Ante aproximadamente veinte mil personas que acudieron a la audiencia general del pasado miércoles 20 de abril en la Plaza de San Pedro en el Vaticano, el Papa nos invitó a reflexionar en el mandamiento de “honrar a los padres”. Más aún, ponderó la importancia de considerar el argumento cuando los padres son ya ancianos. Este tema no es nuevo en el magisterio pontificio pues ya el 17 de noviembre de 2007, el Papa Benedicto XVI lo había presentado a los participantes en la 22ª Conferencia Internacional del Pontificio Consejo para la Pastoral de la Salud. En aquel entonces, el Papa afirmaba que: «la ancianidad constituye la última etapa de nuestra peregrinación terrena, que tiene fases distintas, cada una con sus propias luces y sombras. Se cuestiona: ¿tiene aún sentido la existencia de un ser humano que discurre en condiciones muy precarias porque es anciano y está enfermo?» Hizo un encendido llamado al respeto irrestricto de la vida y dignidad humana de los enfermos y ancianos que muchas veces son marginados por ser considerados un “peso” y un “problema” por la “mentalidad eficientista” de hoy.

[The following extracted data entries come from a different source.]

# Protein homeostasis > proteolysis > metallopeptidase activities > M16 families

Organism: Punica granatum
Source: MapMan bin assignment (PLAZA 5.0)

Protein homeostasis > proteolysis > metallopeptidase activities > M16 families > peptidase (PQQL-like) (1):
PGR102G2758

Protein homeostasis > proteolysis > metallopeptidase activities > M16 families > peptidase (Nardilysin-like) (5):
PGR004G1973, PGR102G0317, PGR004G1988, PGR004G2267, PGR004G1628

Identifier: 19.4.5.4
Parent terms: is a Protein homeostasis > proteolysis > metallopeptidase activities
Child terms with annotated genes: Protein homeostasis > proteolysis > metallopeptidase activities > M16 families > peptidase (PQQL-like) (1); Protein homeostasis > proteolysis > metallopeptidase activities > M16 families > peptidase (Nardilysin-like) (5)
A KEGG organism pathway
Organism: Melioribacter roseus (Prokaryotes > Bacteria > Ignavibacteriota > Melioribacter)

Reaction sequence 1:
(1) Carbamoyl phosphate + L-Ornithine => L-Citrulline. Carbamoyl phosphate + L-Ornithine <=> Orthophosphate + L-Citrulline (R01398, EC 2.1.3.3). Catalysed by ornithine carbamoyltransferase: MROS_0150.
(2) L-Citrulline + L-Aspartate => N-(L-Arginino)succinate. ATP + L-Citrulline + L-Aspartate <=> AMP + Diphosphate + N-(L-Arginino)succinate (R01954, EC 6.3.4.5). Catalysed by argininosuccinate synthase: MROS_0917.
(3) N-(L-Arginino)succinate => L-Arginine + Fumarate. N-(L-Arginino)succinate <=> Fumarate + L-Arginine (R01086, EC 4.3.2.1). Catalysed by argininosuccinate lyase: MROS_0916.

Reaction sequence 2:
(1) Ammonia => L-Glutamine. ATP + L-Glutamate + Ammonia <=> ADP + Orthophosphate + L-Glutamine (R00253, EC 6.3.1.2). Catalysed by glutamine synthetase: MROS_1404.
(2) L-Glutamine => Carbamoyl phosphate. 2 ATP + L-Glutamine + HCO3- + H2O <=> 2 ADP + Orthophosphate + L-Glutamate + Carbamoyl phosphate (R00575, EC 6.3.5.5). Catalysed by carbamoyl-phosphate synthase large subunit: MROS_1336; carbamoyl-phosphate synthase small subunit: MROS_1337.
(3) Carbamoyl phosphate => L-Citrulline. Reaction R01398 (MROS_0150), as in step 1 of reaction sequence 1.
(4) L-Citrulline => N-(L-Arginino)succinate. Reaction R01954 (MROS_0917), as in step 2 of reaction sequence 1.
(5) N-(L-Arginino)succinate => L-Arginine. Reaction R01086 (MROS_0916), as in step 3 of reaction sequence 1.
(6) L-Arginine => CO2 + Ammonia. Reaction R13308. No gene of this genome is placed on this step.

Reaction sequence 3:
(1) L-Glutamate => N-Acetyl-L-glutamate. Acetyl-CoA + L-Glutamate <=> CoA + N-Acetyl-L-glutamate (R00259, EC 2.3.1.1). Catalysed by glutamate N-acetyltransferase / amino-acid N-acetyltransferase: MROS_0920.
(2) N-Acetyl-L-glutamate => N-Acetyl-L-glutamate 5-phosphate. ATP + N-Acetyl-L-glutamate <=> ADP + N-Acetyl-L-glutamate 5-phosphate (R02649, EC 2.7.2.8). Catalysed by acetylglutamate kinase: MROS_0919.
(3) N-Acetyl-L-glutamate 5-phosphate => N-Acetyl-L-glutamate 5-semialdehyde. N-Acetyl-L-glutamate 5-semialdehyde + Orthophosphate + NADP+ <=> N-Acetyl-L-glutamate 5-phosphate + NADPH + H+ (R03443, EC 1.2.1.38). Catalysed by N-acetyl-gamma-glutamyl-phosphate reductase: MROS_0921.
(4) N-Acetyl-L-glutamate 5-semialdehyde => N-Acetylornithine. Reaction R02283. No gene of this genome is placed on this step.
(5) N-Acetylornithine <=> L-Ornithine. N-Acetylornithine + L-Glutamate <=> L-Ornithine + N-Acetyl-L-glutamate (R02282, EC 2.3.1.35). Catalysed by glutamate N-acetyltransferase / amino-acid N-acetyltransferase: MROS_0920.

Reaction sequence 4:
(1) L-Glutamate => LysW-L-glutamate. Reaction R10929. No gene of this genome is placed on this step.
(2) LysW-L-glutamate => LysW-L-glutamyl 5-phosphate. LysW-L-glutamate + ATP <=> LysW-L-glutamyl 5-phosphate + ADP (R10930, EC 2.7.2.19). Catalysed by [amino group carrier protein]-L-2-aminoadipate/L-glutamate 6-kinase: MROS_0162.
(3) LysW-L-glutamyl 5-phosphate => LysW-L-glutamate 5-semialdehyde. LysW-L-glutamyl 5-phosphate + NADPH + H+ <=> LysW-L-glutamate 5-semialdehyde + NADP+ + Orthophosphate (R10931, EC 1.2.1.106). Catalysed by [amino group carrier protein]-6-phospho-L-2-aminoadipate/5-phospho-L-glutamate reductase: MROS_0164.
(4) LysW-L-glutamate 5-semialdehyde => LysW-L-ornithine. LysW-L-glutamate 5-semialdehyde + L-Glutamate <=> LysW-L-ornithine + 2-Oxoglutarate (R10932, EC 2.6.1.-). Catalysed by [amino-group carrier protein]-gamma-(L-lysyl/L-ornithyl)-L-glutamate aminotransferase: MROS_0161.
(5) LysW-L-ornithine => L-Ornithine. Reaction R10933. No gene of this genome is placed on this step.

Further reactions:
  L-Glutamate <=> Ammonia. L-Glutamate + NAD+ + H2O <=> 2-Oxoglutarate + Ammonia + NADH + H+ (R00243, EC 1.4.1.2). Catalysed by glutamate dehydrogenase: MROS_2800.
  Ammonia <=> Carbamoyl phosphate. ATP + Ammonia + HCO3- <=> ADP + Carbamoyl phosphate + H2O (R00150, EC 2.7.2.2). Catalysed by carbamate kinase: MROS_0151.
  L-Glutamate <=> Ammonia. L-Glutamate + NADP+ + H2O <=> 2-Oxoglutarate + Ammonia + NADPH + H+ (R00248, EC 1.4.1.4). Catalysed by glutamate dehydrogenase (NADP+): MROS_2024.
  L-Glutamine => Ammonia. L-Glutamine + H2O <=> L-Glutamate + Ammonia (R00256, EC 3.5.1.2, 6.3.5.5). Catalysed by carbamoyl-phosphate synthase large subunit: MROS_1336; carbamoyl-phosphate synthase small subunit: MROS_1337; phosphoribosylformylglycinamidine synthase subunit PurQ / glutaminase: MROS_2710.
  2-Oxoglutarate => L-Glutamate. L-Alanine + 2-Oxoglutarate <=> Pyruvate + L-Glutamate (R00258, EC 2.6.1.2). Catalysed by alanine-synthesizing transaminase: MROS_2027.
  2-Oxoglutarate => L-Glutamate. L-Aspartate + 2-Oxoglutarate <=> Oxaloacetate + L-Glutamate (R00355, EC 2.6.1.1). Catalysed by aspartate aminotransferase: MROS_1373, MROS_1626.

Other genes on the map:
  MROS_0167: lysine biosynthesis protein LysW [K05826]

This pathway is Arginine biosynthesis - Melioribacter roseus.
KEGG pathway mro00220
Class: Metabolism > Amino acid metabolism

Modules complete in this genome:
  Arginine biosynthesis, ornithine => arginine (M00844)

Benedicto XVI había destacado que: «es necesario mostrar una capacidad concreta de amar, porque los enfermos tienen necesidad de compresión, de consuelo y de constante aliento y acompañamiento. Los ancianos, en particular, deben ser ayudados a recorrer de manera consciente y humana el último tramo de la existencia terrena, para prepararse serenamente a la muerte, que -los cristianos lo sabemos- es un tránsito hacia el abrazo del Padre celestial, lleno de ternura y de misericordia». Tristemente, muchas actitudes de indiferencia, de olvido o, incluso de rechazo, comienzan en la familia. A este respecto el Papa Juan Pablo II, en su momento, decía que: «la sociedad contemporánea niega a los ancianos un espacio adecuado, sea en el seno de las familias, que se han transformado de patriarcales en nucleares o esenciales, sea en el seno de las estructuras públicas, las cuales los relegan a un estado de marginación, en nombre de un eficientismo productivo. Surge, de esta manera en el ánimo del anciano la triste impresión de ser un hombre inútil a sí mismo y a los demás» [«La insensibilidad de la “civilización de la técnica”, pecado de egoísmo contra los ancianos», en: Enseñanzas de Juan Pablo II, XI, 2 (1988) 1377].
Por su parte, Francisco ha puesto especial énfasis en «la fragilidad de la edad anciana, marcada de forma especial por las experiencias del desconcierto y del desánimo, de la pérdida y del abandono, de la desilusión y la duda. Naturalmente, las experiencias de nuestra fragilidad, frente a las situaciones dramáticas —a veces trágicas— de la vida, pueden suceder en todo tiempo de la existencia. Sin embargo, en la edad anciana estas pueden suscitar menos impresión e inducir en los otros una especie de hábito, incluso de molestia. Cuántas veces hemos escuchado o hemos pensando: “Los ancianos molestan”; lo hemos dicho, lo hemos pensando… Las heridas más graves de la infancia y de la juventud provocan, justamente, un sentido de injusticia y de rebelión, una fuerza de reacción y de lucha. En cambio, las heridas, también graves, de la edad anciana están acompañadas, inevitablemente, por la sensación de que, sea como sea, la vida no se contradice, porque ya ha sido vivida. Y así los ancianos son un poco alejados también de nuestra experiencia: queremos alejarlos».
Más adelante, añadió: «En la común experiencia humana, el amor —como se dice— es descendiente: no vuelve sobre la vida que está detrás de las espaldas con la misma fuerza con la que se derrama sobre la vida que está todavía delante. La gratuidad del amor aparece también en esto: los padres lo saben desde siempre, los ancianos lo aprenden pronto. A pesar de eso, la revelación abre un camino para una restitución diferente del amor: es el camino de honrar a quien nos ha precedido. El camino de honrar a las personas que nos han precedido empieza aquí: honrar a los ancianos. Este amor especial que se abre el camino en la forma del honor —es decir, ternura y respeto al mismo tiempo— destinado a la edad anciana está sellado por el mandamiento de Dios. “Honrar al padre y a la madre” es un compromiso solemne, el primero de la “segunda tabla” de los diez mandamientos. No se trata solamente del propio padre y de la propia madre. Se trata de la generación y de las generaciones que preceden, cuya despedida también puede ser lenta y prolongada, creando un tiempo y un espacio de convivencia de larga duración con las otras edades de la vida. En otras palabras, se trata de la vejez de la vida».